2. A method for manufacturing a photoelectrode for a dye-sensitized solar cell according to claim 1, wherein the three-dimensional pattern is a regular shape.

3. A method for manufacturing a photoelectrode for a dye-sensitized solar cell according to claim 2, wherein the three-dimensional pattern is a shape of a lens.

4. A method for manufacturing a photoelectrode for a dye-sensitized solar cell according to claim 3, wherein the mold of the three-dimensional pattern is prepared by photolithography.

5. A method for manufacturing a photoelectrode for a dye-sensitized solar cell according to claim 3, wherein the mold of the three-dimensional pattern is prepared by wet etching.
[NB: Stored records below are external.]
A KEGG organism pathway
Organism: Sphingobium chlorophenolicum (Prokaryotes > Bacteria > Alphaproteobacteria > Sphingobium)

## Reaction sequence 1
Step 1: Sulfur-carrier protein => Adenylyl-[sulfur-carrier protein]. Reaction R07459. No gene of this genome is placed on this step.
Step 2: Adenylyl-[sulfur-carrier protein] => Thiocarboxy-[sulfur-carrier protein]. Reaction R07461. No gene of this genome is placed on this step.
Step 3: New starting compound: L-Tyrosine => Iminoglycine. Reaction R10246. No gene of this genome is placed on this step.
Step 4: 1-Deoxy-D-xylulose 5-phosphate + Iminoglycine + Thiocarboxy-[sulfur-carrier protein] => 2-[(2R,5Z)-2-Carboxy-4-methylthiazol-5(2H)-ylidene]ethyl phosphate. 1-Deoxy-D-xylulose 5-phosphate + Iminoglycine + Thiocarboxy-[sulfur-carrier protein] <=> 2-[(2R,5Z)-2-Carboxy-4-methylthiazol-5(2H)-ylidene]ethyl phosphate + Sulfur-carrier protein + 2 H2O (R10247, EC 2.8.1.10). Catalysed by thiazole synthase: Sphch_1676.
Step 5: 2-[(2R,5Z)-2-Carboxy-4-methylthiazol-5(2H)-ylidene]ethyl phosphate => 2-(2-Carboxy-4-methylthiazol-5-yl)ethyl phosphate. Reaction R09977. No gene of this genome is placed on this step.
Step 6: New starting compound: Aminoimidazole ribotide => 4-Amino-2-methyl-5-(phosphooxymethyl)pyrimidine. Aminoimidazole ribotide + S-Adenosyl-L-methionine <=> 4-Amino-2-methyl-5-(phosphooxymethyl)pyrimidine + 5'-Deoxyadenosine + L-Methionine + Formate + CO (R03472, EC 4.1.99.17). Catalysed by phosphomethylpyrimidine synthase: Sphch_2005.
Step 7: 4-Amino-2-methyl-5-(phosphooxymethyl)pyrimidine => 4-Amino-5-hydroxymethyl-2-methylpyrimidine diphosphate. ATP + 4-Amino-2-methyl-5-(phosphooxymethyl)pyrimidine <=> ADP + 4-Amino-5-hydroxymethyl-2-methylpyrimidine diphosphate (R04509, EC 2.7.4.7). Catalysed by hydroxymethylpyrimidine/phosphomethylpyrimidine kinase: Sphch_1467.
Step 8: 4-Amino-5-hydroxymethyl-2-methylpyrimidine diphosphate + 2-(2-Carboxy-4-methylthiazol-5-yl)ethyl phosphate => Thiamin monophosphate. 4-Amino-5-hydroxymethyl-2-methylpyrimidine diphosphate + 2-(2-Carboxy-4-methylthiazol-5-yl)ethyl phosphate <=> Thiamin monophosphate + Diphosphate + CO2 (R10712, EC 2.5.1.3). Catalysed by thiamine-phosphate pyrophosphorylase: Sphch_1191, Sphch_2239.
Step 9: Thiamin monophosphate => Thiamin diphosphate. ATP + Thiamin monophosphate <=> ADP + Thiamin diphosphate (R00617, EC 2.7.4.16). Catalysed by thiamine-monophosphate kinase: Sphch_2385.

## Reaction sequence 2
Step 1: 5-(2-Hydroxyethyl)-4-methylthiazole => 4-Methyl-5-(2-phosphooxyethyl)thiazole. Reaction R04448. No gene of this genome is placed on this step.
Step 2: New starting compound: 4-Amino-5-hydroxymethyl-2-methylpyrimidine => 4-Amino-2-methyl-5-(phosphooxymethyl)pyrimidine. ATP + 4-Amino-5-hydroxymethyl-2-methylpyrimidine <=> ADP + 4-Amino-2-methyl-5-(phosphooxymethyl)pyrimidine (R03471, EC 2.7.1.49). Catalysed by hydroxymethylpyrimidine/phosphomethylpyrimidine kinase: Sphch_1467.
Step 3: 4-Amino-2-methyl-5-(phosphooxymethyl)pyrimidine => 4-Amino-5-hydroxymethyl-2-methylpyrimidine diphosphate. Reaction R04509 (Sphch_1467), as in step 7 of reaction sequence 1.
Step 4: 4-Amino-5-hydroxymethyl-2-methylpyrimidine diphosphate + 4-Methyl-5-(2-phosphooxyethyl)thiazole => Thiamin monophosphate. 4-Amino-5-hydroxymethyl-2-methylpyrimidine diphosphate + 4-Methyl-5-(2-phosphooxyethyl)thiazole <=> Diphosphate + Thiamin monophosphate (R03223, EC 2.5.1.3). Catalysed by thiamine-phosphate pyrophosphorylase: Sphch_1191, Sphch_2239.

## Further reactions
  Thiamin diphosphate => Thiamin triphosphate. Thiamin diphosphate + ADP <=> Thiamin triphosphate + AMP (R11319, EC 2.7.4.3). Catalysed by adenylate kinase: Sphch_1808.
  D-Glyceraldehyde 3-phosphate + Pyruvate => 1-Deoxy-D-xylulose 5-phosphate. Pyruvate + D-Glyceraldehyde 3-phosphate <=> 1-Deoxy-D-xylulose 5-phosphate + CO2 (R05636, EC 2.2.1.7). Catalysed by 1-deoxy-D-xylulose-5-phosphate synthase: Sphch_1123.
  [Enzyme]-cysteine + L-Cysteine => [Enzyme]-S-sulfanylcysteine. [Enzyme]-cysteine + L-Cysteine <=> [Enzyme]-S-sulfanylcysteine + L-Alanine (R07460, EC 2.8.1.7). Catalysed by cysteine desulfurase: Sphch_0631, Sphch_0632.

Name of this pathway: Thiamine metabolism - Sphingobium chlorophenolicum
KEGG pathway sch00730
Class: Metabolism > Metabolism of cofactors and vitamins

6. A method for manufacturing a photoelectrode for a dye-sensitized solar cell according to claim 1, wherein the inorganic nanoparticle paste comprises one or more selected from a group consisting of TiO2, ZnO, SnO2, WO3, CdSe, CdS and GaAs.

7. A method for manufacturing a photoelectrode for a dye-sensitized solar cell according to claim 1, wherein the inorganic nanoparticles have a diameter of 5-100 μm.

8. A method for manufacturing a photoelectrode for a dye-sensitized solar cell according to claim 1, which further comprises, after said treating the three-dimensional nanoparticle layer at 200° C. or higher, forming a scattering layer on the photoelectrode.

9. A method for manufacturing a photoelectrode for a dye-sensitized solar cell according to claim 8, wherein said forming the scattering layer comprises: coating an inorganic nanoparticle paste on the three-dimensional nanoparticle layer; and treating the inorganic nanoparticle paste coated three-dimensional nanoparticle layer at high temperature.